Other Americans have wanted to live in their own fashion, too, as the multiculturalists have been telling us for some time now. Last year in these pages Arthur Schlesinger, Jr., prophesied that while the views of their more extravagant spokesmen would eventually go the way of other recent historical vogues—quanto-history, psycho-history—they would, nonetheless, leave an important legacy: a “more systematic inclusion of minority views” that in turn “will prevent the callous dismissals of minority experience which have occurred even among our greatest historians.”

In A Different Mirror: A History of Multicultural America , (Little, Brown and Company), Ronald Takaki, professor of ethnic studies at the University of California at Berkeley, bears him out. So far as the documents allow, this elegant, impassioned book recounts the American experience in the voices of the dispossessed and the newly arrived. One may quarrel with the emphasis the author places on the role American economic forces played in fostering racism and xenophobia…qualities that were surely alive and festering among the peoples of the Old World long before anyone ever set out for the New. But I know of no single volume that more eloquently chronicles the treatment and mistreatment that has been meted out to the various non-European minorities that, together, may one day constitute a new American majority.
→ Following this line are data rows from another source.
Pathway: Photosynthesis - antenna proteins - Limnospira platensis
KEGG pathway arp00196
Organism: Limnospira platensis (Prokaryotes > Bacteria > Cyanobacteriota > Limnospira)
Class: Metabolism > Energy metabolism

The chlorophyll-binding subunits of photosystems I and II are internal antenna light-harvesting proteins of oxygenic photosynthesis. The antenna proteins that exist in phycobilisomes in cyanobacteria and light-harvesting chlorophyll protein complexes in green plants act as peripheral antenna systems, enabling more efficient absorption of light energy.

[Genes]
apcE (NIES39_A00830): phycobilisome core-membrane linker polypeptide [K02096]
apcC (NIES39_C04520): phycobilisome small core linker polypeptide [K02094]
apcB (NIES39_C04530): allophycocyanin beta subunit [K02093]
apcA (NIES39_C04540): allophycocyanin alpha subunit [K02092]
cpcF (NIES39_D02000): phycocyanin alpha subunit phycocyanobilin lyase, CpcF subunit [K02289; EC 4.4.1.32]
cpcE (NIES39_D02010): phycocyanin alpha subunit phycocyanobilin lyase, CpcE subunit [K02288; EC 4.4.1.32]
cpcD (NIES39_D02020): phycocyanin associated linker protein [K02287]
cpcI (NIES39_D02030): phycobilisome rod linker polypeptide CpcI [K02286]
cpcH (NIES39_D02040): phycobilisome rod linker polypeptide CpcH [K02286]
cpcA (NIES39_D02050): C-phycocyanin alpha subunit [K02284]
cpcB (NIES39_D02060): C-phycocyanin beta subunit [K02285]
NIES39_D05260: putative phycobilisome linker polypeptide [K05378]
apcF (NIES39_J00490): allophycocyanin beta-18 subunit [K02097]
cpcG (NIES39_J03730): phycobilisome rod-core linker polypeptide [K02290]
apcD (NIES39_L00400): allophycocyanin-B alpha subunit [K02095]

[Related pathways]
Photosynthesis
Target: Slc66a3
Organism: Mus musculus (translated from human by orthology)
Identifier: Q8C6U2
Protein name: Solute carrier family 66 member 3

Regulation collected from pathway and interaction resources:
1. Ar (Androgen receptor) regulates transcription of Slc66a3 [HTRIdb; PMID 20610535]
Triacylglycerol biosynthesis in Streptomyces uncialis

Class: Glycerolipid metabolism. Proteins placed by automatic annotation (unreviewed entries).

Member: diacylglycerol O-acyltransferase (EC 2.3.1.20). Genes: AB852_11355 (A0A1Q4VA92)
  an acyl-CoA + a 1,2-diacyl-sn-glycerol = a triacyl-sn-glycerol + CoA [RHEA:10868]
Triacylglycerol biosynthesis in Aeromicrobium fastidiosum

Class: Glycerolipid metabolism. Proteins placed by automatic annotation (unreviewed entries).

Member: diacylglycerol O-acyltransferase (EC 2.3.1.20). Genes: ESP62_018155 (A0A641AHN4), ESP62_007835 (A0A641AN36)
  an acyl-CoA + a 1,2-diacyl-sn-glycerol = a triacyl-sn-glycerol + CoA [RHEA:10868]
# Photosynthesis > photorespiration > hydroxypyruvate reductase activities

Organism: Oryza sativa ssp. indica
Source: MapMan bin assignment (PLAZA 5.0)

Photosynthesis > photorespiration > hydroxypyruvate reductase activities > peroxisomal hydroxypyruvate reductase (HPR1) (1):
- OsR498G0202802000.01

Photosynthesis > photorespiration > hydroxypyruvate reductase activities > non-peroxisomal hydroxypyruvate reductase (HPR) (4):
- OsR498G0100471600.01
- OsR498G0407430900.01
- OsR498G0407434400.01
- OsR498G0407434500.01

Identifier: 1.3.6
Parent terms: is a Photosynthesis > photorespiration
Child terms with annotated genes: Photosynthesis > photorespiration > hydroxypyruvate reductase activities > peroxisomal hydroxypyruvate reductase (HPR1) (1); Photosynthesis > photorespiration > hydroxypyruvate reductase activities > non-peroxisomal hydroxypyruvate reductase (HPR) (4)
Lipid metabolism > lipid degradation > phospholipase activities > phospholipase A1 activities
Malus domestica, MapMan bin assignment (PLAZA 5.0)

Identifier: 5.7.2.1
Parent terms: is a Lipid metabolism > lipid degradation > phospholipase activities
Child terms with annotated genes: Lipid metabolism > lipid degradation > phospholipase activities > phospholipase A1 activities > phospholipase A1 (PC-PLA1) (16); Lipid metabolism > lipid degradation > phospholipase activities > phospholipase A1 activities > phospholipase A1 (PA-PLA1) (2); Lipid metabolism > lipid degradation > phospholipase activities > phospholipase A1 activities > phosphatidylglycerol lipase (PLIP1) (7)

Lipid metabolism > lipid degradation > phospholipase activities > phospholipase A1 activities > phospholipase A1 (PC-PLA1) (16):
- MD05G1205500
- MD10G1192500
- MD06G1050100
- MD07G1109300
- MD05G1278200
- MD05G1277700
- MD11G1004600
- MD04G1032700
- MD00G1191600
- MD04G1058700
- MD02G1213100
- MD10G1282800
- MD04G1049800
- MD05G1278000
- MD05G1278100
- MD17G1265700

Lipid metabolism > lipid degradation > phospholipase activities > phospholipase A1 activities > phospholipase A1 (PA-PLA1) (2):
- MD08G1108000
- MD15G1088500

Lipid metabolism > lipid degradation > phospholipase activities > phospholipase A1 activities > phosphatidylglycerol lipase (PLIP1) (7):
MD01G1079000, MD03G1296900, MD04G1169900, MD04G1170000, MD11G1316500, MD12G1184000, MD14G1006300
# Glycerolipid metabolism - Oikopleura dioica
KEGG pathway odo00561
Organism: Oikopleura dioica
Only part of this genome's gene assignments is listed here.
Class: Metabolism > Lipid metabolism

Reactions
- 1-Acylglycerol => 1,2-Diacyl-sn-glycerol. Acyl-CoA + 1-Acylglycerol <=> CoA + 1,2-Diacyl-sn-glycerol (R03755, EC 2.3.1.22). Catalysed by DGAT1/2-independent enzyme synthesizing storage lipids: 145704289.
- 1-Acylglycerol => 1,2-Diacyl-sn-glycerol. 2,3-Dehydroacyl-CoA + 1-Acylglycerol <=> CoA + 1,2-Diacyl-sn-glycerol (R03756, EC 2.3.1.22). Catalysed by DGAT1/2-independent enzyme synthesizing storage lipids: 145704289.
UDP-alpha-D-xylose biosynthesis in Citrus x clementina

Class: Nucleotide-sugar biosynthesis. Proteins placed by automatic annotation (unreviewed entries).

Sub-pathway: UDP-alpha-D-xylose from UDP-alpha-D-glucuronate
Step 1 of 1: UDP-glucuronate decarboxylase (EC 4.1.1.35). Genes: CICLE_v10028768mg (V4SGQ6), CICLE_v10031983mg (V4T7T3)
  UDP-alpha-D-glucuronate + H(+) = UDP-alpha-D-xylose + CO2 [RHEA:23916]

Not placed at a step:
Other members. Genes: CICLE_v10031983mg (V4SNA8), CICLE_v10011665mg (V4STD3), CICLE_v10004959mg (V4U0L8), CICLE_v10020167mg (V4VW82)
Organism: Candidatus Naiadarchaeum limnaeum. Proteins placed by automatic annotation (unreviewed entries).

Other members. Genes: H1016_04115 (A0A832XGX7)

Pathway: UDP-alpha-D-xylose biosynthesis (nucleotide-sugar biosynthesis) in Candidatus Naiadarchaeum limnaeum.
UDP-alpha-D-xylose biosynthesis in Sphingomonas desiccabilis

Class: Nucleotide-sugar biosynthesis. Proteins placed by automatic annotation (unreviewed entries).

Other members. Genes: EO081_12935 (A0A4Q2IRK7)
Organism: Brachyspira hyodysenteriae ATCC 27164. Proteins placed by automatic annotation (unreviewed entries).

Other members. Genes: BHYOB78_07350 (A0A3B6VS51)

Pathway: UDP-alpha-D-xylose biosynthesis (nucleotide-sugar biosynthesis) in Brachyspira hyodysenteriae ATCC 27164.
AMANAPEr: N-acetylmannosamine 6-phosphate epimerase | N-Acetyl-D-mannosamine 6-phosphate <=> N-Acetyl-D-glucosamine 6-phosphate | cytosol | 5.1.3.9 | WP_086985725.1 | -
AGDC: N-acetylglucosamine-6-phosphate deacetylase | N-Acetyl-D-glucosamine 6-phosphate + H2O => Acetate + D-Glucosamine 6-phosphate | cytosol | 3.5.1.25 | WP_086986734.1 | -
G6PDA: Glucosamine-6-phosphate deaminase | D-Glucosamine 6-phosphate + H2O => D-Fructose 6-phosphate + Ammonium | cytosol | 3.5.99.6 | WP_086986179.1 or WP_086986733.1 | -
ARABDI: L-fucose isomerase | D Arabinose <=> D-Ribulose | cytosol | 5.3.1.3 | WP_086985184.1 | -
ARAI: L-arabinose isomerase | L-Arabinose <=> L-Ribulose | cytosol | 5.3.1.4 | WP_086986096.1 | -
RBK_L1: L-ribulokinase (L-ribulose) | ATP + L-Ribulose => ADP + H+ + L-Ribulose 5-phosphate | cytosol | 2.7.1.16 | WP_086986098.1 | -
RBP4E: L-ribulose-phosphate 4-epimerase | L-Ribulose 5-phosphate <=> D-Xylulose 5-phosphate | cytosol | 5.1.3.4 | WP_086986097.1 or WP_086987103.1 | -
ASCBPL: L-ascorbate 6-phosphate lactonase | L-ascorbate-6-phosphate + H2O => 3-keto-L-gulonate-6-phosphate + H+ | cytosol | 3.1.1.- | WP_086628866.1 | -
KG6PDC: 3-keto-L-gulonate 6-phosphate decarboxylase | 3-keto-L-gulonate-6-phosphate + H+ => CO2 + L-Xylulose 5-phosphate | cytosol | 4.1.1.85 | - | -
X5PL3E: L-xylulose 5-phosphate 3-epimerase | L-Xylulose 5-phosphate => L-Ribulose 5-phosphate | cytosol | 5.1.3.22 | WP_086987103.1 or WP_086987104.1 | -
BGLA1: 6-phospho-beta-glucosidase | H2O + 6pgg c => D-Glucose 6-phosphate + D-Glucose | cytosol | - | WP_086986425.1 or WP_086986979.1 | -
CDGUNPD: 3,5-cyclic-nucleotide phosphodiesterase | H2O + Cyclic diguanosine monophosphate => H+ + 5-Phosphoguanylyl(3->5)guanosine | cytosol | - | WP_086985734.1 or WP_086985881.1 or WP_086985893.1 or WP_086987430.1 | -
DHEDAA: 2,4-dihydroxyhept-2-ene-1,7-dioic acid aldolase | 2,4-Dihydroxyhept-2-enedioate => Pyruvate + Succinic semialdehyde | cytosol | 4.1.2.52 | - | -
DRBK: Deoxyribokinase | ATP + Deoxyribose => 2-Deoxy-D-ribose 5-phosphate + ADP + H+ | cytosol | 2.7.1.15 | WP_086986128.1 or WP_086987457.1 | -
DRPA: Deoxyribose-phosphate aldolase | 2-Deoxy-D-ribose 5-phosphate => Acetaldehyde + Glyceraldehyde 3-phosphate | cytosol | 4.1.2.4 | WP_086984745.1 | -
PPM2: Phosphopentomutase 2 (deoxyribose) | 2-Deoxy-D-ribose 1-phosphate <=> 2-Deoxy-D-ribose 5-phosphate | cytosol | 5.4.2.7 | WP_086985158.1 or WP_086986135.1 | -
FFSD: Beta-fructofuranosidase | H2O + Sucrose 6-phosphate => D-Fructose + D-Glucose 6-phosphate | cytosol | 3.2.1.26 | WP_086985776.1 or WP_086985802.1 or WP_086986939.1 | -
FRUK: Fructose-1-phosphate kinase | ATP + D-Fructose 1-phosphate => ADP + D-Fructose 1,6-bisphosphate + H+ | cytosol | 2.7.1.56 | WP_086985540.1 | -
GALCTLO: L-galactonate oxidoreductase | L-Galactonate + NAD+ => H+ + NADH + D-Tagaturonate | cytosol | 1.1.1. | - | -
GUI2: Glucuronate isomerase (D-galacturonate) | D-Galacturonate <=> D-Tagaturonate | cytosol | 5.3.1.12 | WP_086987276.1 | -
GALS3: A-galactosidase (melibiose) | H2O + Melibiose => D-Galactose + D-Glucose | cytosol | 3.2.1.22 | WP_086986201.1 or WP_086986218.1 or WP_086986616.1 | -
GALKr: Galactokinase | ATP + D-Galactose <=> ADP + Alpha-D-Galactose 1-phosphate + H+ | cytosol | 2.7.1.6 | WP_086987079.1 | -
UGLT: UDPglucose--hexose-1-phosphate uridylyltransferase | Alpha-D-Galactose 1-phosphate + UDPglucose <=> D-Glucose 1-phosphate + UDPgalactose | cytosol | 2.7.7.12 | - | -
UDPG4E: UDPglucose 4-epimerase | UDPglucose <=> UDPgalactose | cytosol | 5.1.3.2 | WP_086986053.1 or WP_086987081.1 or WP_086987563.1 | -
GLTPD: Galactitol-1-phosphate dehydrogenase | Galactitol 1-phosphate + NAD+ <=> H+ + NADH + D-Tagatose 6-phosphate | cytosol | 1.1.1.251, 1.1.1. | - | -
PFK_2: Phosphofructokinase | ATP + D-Tagatose 6-phosphate => ADP + H+ + D-Tagatose 1,6-biphosphate | cytosol | 2.7.1.56 | WP_086985168.1 or WP_086986174.1 | -
GUI1: Glucuronate isomerase (D-glucuronate) | D-Glucuronate <=> D-Fructuronate | cytosol | 5.3.1.12 | WP_086987276.1 | -
MANAO: Mannonate oxidoreductase | D-Mannonate + NAD+ <=> D-Fructuronate + H+ + NADH | cytosol | 1.1.1.57 | - | -
HPYRRx: Hydroxypyruvate reductase (NADH) | H+ + Hydroxypyruvate + NADH => (R)-Glycerate + NAD+ | cytosol | 1.1.1.81 | WP_086986574.1 or WP_086986727.1 | -
TRSARr: Tartronate semialdehyde reductase | 2-Hydroxy-3-oxopropanoate + H+ + NADH <=> (R)-Glycerate + NAD+ | cytosol | 1.1.1.60 | - | -
HPYRRy: Hydroxypyruvate reductase (NADPH) | H+ + Hydroxypyruvate + NADPH => (R)-Glycerate + NADP+ | cytosol | 1.1.1.81 | WP_086986574.1 | -
HXCT: Acetyl-CoA:hexanoate-CoA transferase | Acetyl-CoA + Hexanoate (n-C6:0) => Acetate + Hexanoyl-CoA (n-C6:0CoA) | cytosol | 2.8.3.8 | WP_086986071.1 | -
INOSR: Ketoinositol reductase | Myo-Inositol + NADP+ <=> H+ + NADPH + 2-Inosose | cytosol | - | WP_086985842.1 or WP_086987409.1 | -
LACZ: B-galactosidase | H2O + Lactose => D-Galactose + D-Glucose | cytosol | 3.2.1.23 | WP_086986432.1 or WP_086987046.1 | -
LACZpp: B-galactosidase | H2O + Lactose => D-Galactose + D-Glucose | periplasm | 3.2.1.23 | WP_086986153.1 or WP_086986959.1 | -
MLTG5: Maltodextrin glucosidase (maltoheptaose) | H2O + Maltoheptaose => D-Glucose + Maltohexaose | cytosol | 3.2.1.20 | WP_086986218.1 or WP_086986219.1 | -
MLTG4: Maltodextrin glucosidase (maltohexaose) | H2O + Maltohexaose => D-Glucose + Maltopentaose | cytosol | 3.2.1.20 | WP_086986218.1 or WP_086986219.1 | -
MLTG3: Maltodextrin glucosidase (maltopentaose) | H2O + Maltopentaose => D-Glucose + Maltotetraose | cytosol | 3.2.1.74 | WP_086986218.1 or WP_086986219.1 | -
MLTG2: Maltodextrin glucosidase (maltotetraose) | H2O + Maltotetraose => D-Glucose + Maltotriose | cytosol | - | WP_086986218.1 or WP_086986219.1 | -
MLTG1: Maltodextrin glucosidase (maltotriose) | H2O + Maltotriose => D-Glucose + Maltose | cytosol | 3.2.1.20 | WP_086986218.1 or WP_086986219.1 | -
MNNH: D-mannonate hydrolyase | D-Mannonate => 2-Dehydro-3-deoxy-D-gluconate + H2O | cytosol | 4.2.1.8 | WP_086985513.1 | -
DDGLK: 2-dehydro-3-deoxygluconokinase | 2-Dehydro-3-deoxy-D-gluconate + ATP => 2-Dehydro-3-deoxy-D-gluconate 6-phosphate + ADP + H+ | cytosol | 2.7.1.45 | WP_086987572.1 | -
OBTFL: 2-Oxobutanoate formate lyase | 2-Oxobutanoate + CoA => Formate + Propanoyl-CoA | cytosol | 2.3.1.54 | WP_086985012.1 and WP_086985013.1 | -
PMANM: Phosphomannomutase | D-Mannose 1-phosphate <=> D-Mannose 6-phosphate | cytosol | 5.4.2.8 | WP_086985575.1 | -
MN6PP: Mannose 6-phosphate phosphatase | H2O + D-Mannose 6-phosphate => D-Mannose + Phosphate | cytosol | - | WP_086986081.1 or WP_086986942.1 | -
HEX4: Hexokinase (D-mannose:ATP) | ATP + D-Mannose => ADP + H+ + D-Mannose 6-phosphate | cytosol | 2.7.1.7 | - | -
PPM: Phosphopentomutase | Alpha-D-Ribose 1-phosphate <=> Alpha-D-Ribose 5-phosphate | cytosol | 5.4.2, 5.4.2.2, 5.4.2.7 | WP_086985158.1 or WP_086986135.1 | -
R5PP: Ribose 5-phosphate phosphatase | H2O + Alpha-D-Ribose 5-phosphate => Phosphate + D-Ribose | cytosol | - | WP_086986081.1 | -
Organism: Arabidopsis thaliana
Source: MapMan bin assignment (PLAZA 5.0)

Genes assigned to this bin (1):
- ATERDJ3A (DNAJ heat shock N-terminal domain-containing protein)

MapMan bin: Protein homeostasis > protein quality control > ER Quality Control (ERQC) machinery > BiP chaperone system > co-chaperone (ERdj3a)
Identifier: 19.1.1.2.2
Parent terms: is a Protein homeostasis > protein quality control > ER Quality Control (ERQC) machinery > BiP chaperone system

The tale Takaki tells is often dispiriting. We have at least as often been hostile as welcoming to newcomers, no matter their color, and with few exceptions each new immigrant group has hurried ashore only to haul up the gangplank and do its best to repel the next boatload of would-be boarders. But despite the cruelties and setbacks suffered by so many of those whose stories are told in A Different Mirror , it is impossible not to be moved again by our great, perpetual experiment in creating a country whose population is now even more richly textured than the one that moved Walt Whitman to sing, “Of every hue and caste am I… I resist any thing better than my own diversity.”